Personal Shopper | Screen | Pittsburgh | Pittsburgh City Paper

Personal Shopper

Kristen Stewart shines in this tale about ghosts and getting on with things

Spooked: Maureen (Kristen Stewart) tries on a shiny look.
Spooked: Maureen (Kristen Stewart) tries on a shiny look.

In Olivier Assayas’ offbeat thriller Personal Shopper, Maureen (Kristen Stewart) is an American woman working in Paris as a personal assistant for a celebrity. Most of this sucky job entails securing free garments and accessories for her client to wear to events. 

In her spare time, Maureen is an amateur medium, and hangs out at a country house her recently deceased twin brother owned; they had a pact to send a signal from beyond, should one of them die. But the nights spent in the big, gloomy house are not sealing this deal, despite the hopeful frisson of creaky floors and unhinged doors.

But then Maureen gets a barrage of text messages from an unknown number. The messages are somewhere between creepy and playful, and over the course of a couple of days, the texter prompts Maureen toward risky behavior and (likely overdue) self-examination. It could be a person, but the breadth and intimacy of the mystery texter’s knowledge suggests something super-human. “Are you a ghost?” Maureen texts, to no reply. 

There is an astonishingly long sequence in this film that is just Maureen and her iPhone, sending and receiving texts, and reacting. Possible ghosts aside, it’s a précis of the fraught nature of texting. These are the words unmoored from emotional intent, inflection and other useful cues (the opening parry — “I know you” — could be flirty, sincere or threatening).

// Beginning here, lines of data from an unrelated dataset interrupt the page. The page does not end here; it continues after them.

One subsystem of Path2Models BMID000000141926, a genome-scale metabolic model of Mycobacterium sp. (strain KMS): 14 reactions and 47 genes.
The model assigns no subsystems; reactions are grouped by the KEGG pathway of their KEGG reaction. Arrows are two-way because the pipeline did not curate directions.

- H(+) + 3-phospho-D-glycerate + ADP <-> D-glycerate + ATP in the intracellular. ATP:(R)-glycerate 3-phosphotransferase (EC 2.7.1.31), encoded by Mkms_2047 or MetaCyc_GH4X_2060_MONOMER.
- H2O + D-glyceraldehyde + NAD(+) <-> 2 H(+) + NADH(2-) + D-glycerate in the intracellular. D-Glyceraldehyde:NAD+ oxidoreductase (EC 1.2.1.3), encoded by Mkms_0099 or Mkms_0640 or Mkms_1287 or Mkms_4482 or Mkms_4666 or MetaCyc_GH4X_644_MONOMER or MetaCyc_GH4X_1673_MONOMER or MetaCyc_GH4X_5681_MONOMER.
- H2O + UDP-alpha-D-6-sulfoquinovose <-> UDP-D-glucose(2-) + HSO(3)(-) in the intracellular. UDP-6-sulfo-6-deoxyglucose sulfohydrolase (EC 3.13.1.1), encoded by Mkms_4652 or MetaCyc_GH4X_4699_MONOMER.
- H2O + a triacylglycerol <-> H(+) + 1,2-diacyl-sn-glycerol + fatty acid anion in the intracellular. triacylglycerol acylhydrolase (EC 3.1.1.3, 3.1.1.34, 3.1.1.79), encoded by Mkms_0434 or Mkms_1356 or Mkms_3130 or MetaCyc_GH4X_437_MONOMER or MetaCyc_GH4X_1364_MONOMER or MetaCyc_GH4X_3153_MONOMER.
- H2O + 1,2-diacyl-sn-glycerol <-> H(+) + a monoacylglycerol + fatty acid anion in the intracellular. 1,2-diacyl-sn-glycerol acylhydrolase (EC 3.1.1.-, 3.1.1.3, 3.1.1.79), encoded by Mkms_0434 or Mkms_1356 or Mkms_3130.
- H2O + a monoacylglycerol <-> H(+) + fatty acid anion + alditol in the intracellular. 1-acylglycerol acylhydrolase (EC 3.1.1.23, 3.1.1.79), encoded by Mkms_0149 or MetaCyc_GH4X_152_MONOMER.
- H(+) + sn-glycerol 3-phosphate(2-) + ADP <-> ATP + alditol in the intracellular. ATP:glycerol 3-phosphotransferase (EC 2.7.1.30), encoded by Mkms_4962 or MetaCyc_GH4X_5012_MONOMER.
- H2O + sn-glycerol 3-phosphate(2-) <-> alditol + phosphate in the intracellular. sn-glycerol-3-phosphate phosphohydrolase (EC 3.1.3.21), encoded by Mkms_4962.
- alditol <-> 3-hydroxypropanal + H2O in the intracellular. glycerol hydro-lyase (3-hydroxypropanal-forming) (EC 4.2.1.30), encoded by MetaCyc_GH4X_5094_MONOMER.
- CoA + a triacylglycerol <-> acyl-CoA + 1,2-diacyl-sn-glycerol in the intracellular. acyl-CoA:1,2-diacyl-sn-glycerol O-acyltransferase (EC 2.3.1.20), encoded by Mkms_0434 or Mkms_1356 or Mkms_3130 or MetaCyc_GH4X_215_MONOMER or MetaCyc_GH4X_813_MONOMER or MetaCyc_GH4X_880_MONOMER or MetaCyc_GH4X_1381_MONOMER or MetaCyc_GH4X_2607_MONOMER or MetaCyc_GH4X_3418_MONOMER or MetaCyc_GH4X_3498_MONOMER or MetaCyc_GH4X_3499_MONOMER or MetaCyc_GH4X_3643_MONOMER or MetaCyc_GH4X_3724_MONOMER or MetaCyc_GH4X_3864_MONOMER or MetaCyc_GH4X_4385_MONOMER or MetaCyc_GH4X_4634_MONOMER or MetaCyc_GH4X_5226_MONOMER.
- H(+) + a 1,2-diacylglycerol-3-phosphate + ADP <-> ATP + 1,2-diacyl-sn-glycerol in the intracellular. ATP:1,2-diacylglycerol 3-phosphotransferase (EC 2.7.1.107), encoded by MetaCyc_GH4X_1410_MONOMER or MetaCyc_GH4X_3464_MONOMER.
- a 1,2-diacylglycerol-3-phosphate + CoA <-> 1-acyl-sn-glycerol 3-phosphate + acyl-CoA in the intracellular. acyl-CoA:1-acyl-sn-glycerol-3-phosphate 2-O-acyltransferase (EC 2.3.1.51), encoded by Mkms_3339 or MetaCyc_GH4X_3723_MONOMER.
- CoA + 1-acyl-sn-glycerol 3-phosphate <-> acyl-CoA + sn-glycerol 3-phosphate(2-) in the intracellular. acyl-CoA:sn-glycerol-3-phosphate 1-O-acyltransferase (EC 2.3.1.15), encoded by Mkms_3691 or MetaCyc_GH4X_3722_MONOMER.
- H(+) + ADP + glycerone phosphate <-> ATP + glycerone in the intracellular. ATP:glycerone phosphotransferase (EC 2.7.1.29), encoded by Mkms_2605 or Mkms_5222 or MetaCyc_GH4X_2622_MONOMER or MetaCyc_GH4X_5278_MONOMER.

Subsystem: Glycerolipid metabolism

Layer on the stress of waiting for replies (curse you, pulsating ellipses), and the internal debate over how, or whether, to respond. Stewart is great throughout the film, but this extended silent scene gives the actress prone to twitchy intensity and hard-edged vulnerability plenty of satisfying exercise.

Assayas’ film is slowish, and lacking in standard plot beats. It’s partly a ghost tale, partly a downbeat character study and maybe even a dig at lifestyles of the rich and famous. Beyond the supernatural, this is an exploration of loss, grief and learning to move on. While there might be a supernatural ghost, Maureen herself moves through the world like a ghost: unseen except as a conduit for her famous boss. (Is it any wonder she seeks agency in trying on the boss’ clothes?) Her young life should be brimming with potential, but Maureen is held down by the past, loneliness and a lack of goals.

It’s left open-ended whether there are ghosts, and what, if anything, might happen. Not for nothing is this film bookended with scenes depicting Maureen alone and confused in empty and isolated houses. But like a possible sighting of a ghost, you may find yourself pondering it all long after the light has faded.